Member of the Chamber of Representatives
- Incumbent
- Assumed office 9 June 2024
- Constituency: West Flanders

Personal details
- Born: 30 September 1988 (age 37) Tremelo, Belgium
- Party: Workers' Party of Belgium
- Alma mater: Ghent University

= Natalie Eggermont =

Belgian politician (born 1988)

Natalie Eggermont (born 30 September 1988) is a Belgian physician, politician and member of the Chamber of Representatives. A member of the Workers' Party of Belgium, she has represented West Flanders since June 2024.

Eggermont was born on 30 September 1988 in Tremelo, Leuven. She studied medicine at Ghent University and trained to be an emergency physician at the University Hospital Brussels (AZ-VUB). She later worked as an emergency physician at Delta General Hospital (AZ Delta).

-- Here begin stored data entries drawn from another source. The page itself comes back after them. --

616. HMR_5068
   arginine [extracellular] -> arginine [cytosol]
   Genes: SLC7A1

617. HMR_5578
   arginine [cytosol] + lysine [extracellular] -> arginine [extracellular] + lysine [cytosol]
   Genes: SLC7A6 or SLC7A5 or SLC3A2

618. HMR_9592
   arginine [extracellular] + chloride [extracellular] + 2 Na+ [extracellular] -> arginine [cytosol] + chloride [cytosol] + 2 Na+ [cytosol]
   Genes: SLC6A9

619. HMR_5582
   arginine [cytosol] + ornithine [extracellular] -> arginine [extracellular] + ornithine [cytosol]
   Genes: SLC7A6 or SLC7A5

620. Transport by Y+Lat-2 into Extracellular Space
   arginine [extracellular] + N1-acetylspermidine [cytosol] -> arginine [cytosol] + N1-acetylspermidine [extracellular]
   Genes: SLC7A6 and SLC3A2

621. HMR_5583
   arginine [cytosol] + histidine [extracellular] -> arginine [extracellular] + histidine [cytosol]
   Genes: SLC7A6 or SLC7A5

622. (reversible)
   arginine [extracellular] + lysine [cytosol] -> arginine [cytosol] + lysine [extracellular]
   Genes: SLC7A6 or SLC7A5 or SLC3A2

623. HMR_5584
   arginine [cytosol] + citrulline [extracellular] -> arginine [extracellular] + citrulline [cytosol]
   Genes: SLC7A6 or SLC7A5

624. (reversible)
   arginine [extracellular] + ornithine [cytosol] -> arginine [cytosol] + ornithine [extracellular]
   Genes: SLC7A6 or SLC7A5

625. HMR_5828
   arginine [cytosol] + glycine [extracellular] + Na+ [extracellular] -> arginine [extracellular] + glycine [cytosol] + Na+ [cytosol]
   Genes: SLC7A6

626. (reversible)
   arginine [extracellular] + histidine [cytosol] -> arginine [cytosol] + histidine [extracellular]
   Genes: SLC7A6 or SLC7A5

627. HMR_5838
   arginine [cytosol] + glutamine [extracellular] + Na+ [extracellular] -> arginine [extracellular] + glutamine [cytosol] + Na+ [cytosol]
   Genes: SLC7A6

628. (reversible)
   arginine [extracellular] + citrulline [cytosol] -> arginine [cytosol] + citrulline [extracellular]
   Genes: SLC7A6 or SLC7A5

629. HMR_5843
   arginine [cytosol] + Na+ [extracellular] + serine [extracellular] -> arginine [extracellular] + Na+ [cytosol] + serine [cytosol]
   Genes: SLC7A6

630. HMR_5501
   serine [cytosol] + tryptophan [extracellular] -> serine [extracellular] + tryptophan [cytosol]
   Genes: SLC7A5

631. HMR_5079
   serine [extracellular] -> serine [cytosol]
   Genes: SLC7A5 or SLC36A1 or SLC7A1 or SLC43A2

632. HMR_5503
   serine [cytosol] + tyrosine [extracellular] -> serine [extracellular] + tyrosine [cytosol]
   Genes: SLC7A5

633. HMR_5487
   glutamine [cytosol] + serine [extracellular] -> glutamine [extracellular] + serine [cytosol]
   Genes: SLC7A5 or SLC3A2

634. HMR_5617
   glutamine [extracellular] + glycine [cytosol] + Na+ [extracellular] -> glutamine [cytosol] + glycine [extracellular] + Na+ [cytosol]
   Genes: SLC7A6 or SLC7A5

635. HMR_5488
   glutamine [cytosol] + methionine [extracellular] -> glutamine [extracellular] + methionine [cytosol]
   Genes: SLC7A5

636. HMR_5619
   glutamine [extracellular] + Na+ [extracellular] + serine [cytosol] -> glutamine [cytosol] + Na+ [cytosol] + serine [extracellular]
   Genes: SLC7A6 or SLC1A5

637. HMR_5489
   glutamine [cytosol] + tryptophan [extracellular] -> glutamine [extracellular] + tryptophan [cytosol]
   Genes: SLC7A5

638. HMR_5620
   glutamine [extracellular] + methionine [cytosol] + Na+ [extracellular] -> glutamine [cytosol] + methionine [extracellular] + Na+ [cytosol]
   Genes: SLC7A6 or SLC7A5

Eggermont became involved in climate activism whilst studying at Ghent University and was chairwoman of Climate Express. She organised the climate train to Warsaw for COP19 in 2013 and performed at the first Ecopolis at COP 21 in 2015. She is the author of Climate Express : Sporen van verandering (2015).

Eggermont contested the 2018 local election as the Workers' Party of Belgium (PVDA)'s fourth placed candidate for the municipal council in Kortrijk but the party failed to win any seats in the municipality. She contested the 2019 regional elections as the PVDA'a first placed candidate for the Flemish Parliament in West Flanders but the party failed to win any seats in the constituency. She was elected to the Chamber of Representatives at the 2024 federal election.

Eggermont has two children and lives in Kortrijk.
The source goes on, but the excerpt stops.